EXERCISE DATA =
One subsystem of metacyc_16_0_correct_with_REVERSE (sthiele/pyasp), a genome-scale metabolic model of an organism or community that the file does not name: 3 reactions.
The model file names no subsystems; reactions are grouped by the subsystem or pathway that their identifiers have in BiGG, VMH, KEGG or MetaCyc.

1. S-Adenosyl-L-methionine:glycine methyltransferase
   S-adenosyl-L-methionine: C15H23N6O5S + glycine: C2H5NO2 → H+: H + S-adenosyl-L-homocysteine: C14H20N6O5S + sarcosine: C3H7NO2  (CCO-CYTOSOL)

2. S-adenosyl-L-methionine:sarcosine N-methyltransferase
   S-adenosyl-L-methionine: C15H23N6O5S + sarcosine: C3H7NO2 → H+: H + S-adenosyl-L-homocysteine: C14H20N6O5S + dimethylglycine: C4H9NO2  (CCO-CYTOSOL)

3. S-adenosyl-L-methionine:N,N-dimethylglycine N-methyltransferase
   S-adenosyl-L-methionine: C15H23N6O5S + dimethylglycine: C4H9NO2 → H+: H + S-adenosyl-L-homocysteine: C14H20N6O5S + glycine betaine: C5H11NO2  (CCO-CYTOSOL)

Subsystem: glycine betaine biosynthesis IV (from glycine)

WORK ITEM = With the line containing "The model file" as the start and the last line of the listing as the end, restate that stretch word for word and nothing else.

TASK RESULT =
The model file names no subsystems; reactions are grouped by the subsystem or pathway that their identifiers have in BiGG, VMH, KEGG or MetaCyc.

1. S-Adenosyl-L-methionine:glycine methyltransferase
   S-adenosyl-L-methionine: C15H23N6O5S + glycine: C2H5NO2 → H+: H + S-adenosyl-L-homocysteine: C14H20N6O5S + sarcosine: C3H7NO2  (CCO-CYTOSOL)

2. S-adenosyl-L-methionine:sarcosine N-methyltransferase
   S-adenosyl-L-methionine: C15H23N6O5S + sarcosine: C3H7NO2 → H+: H + S-adenosyl-L-homocysteine: C14H20N6O5S + dimethylglycine: C4H9NO2  (CCO-CYTOSOL)

3. S-adenosyl-L-methionine:N,N-dimethylglycine N-methyltransferase
   S-adenosyl-L-methionine: C15H23N6O5S + dimethylglycine: C4H9NO2 → H+: H + S-adenosyl-L-homocysteine: C14H20N6O5S + glycine betaine: C5H11NO2  (CCO-CYTOSOL)

Subsystem: glycine betaine biosynthesis IV (from glycine)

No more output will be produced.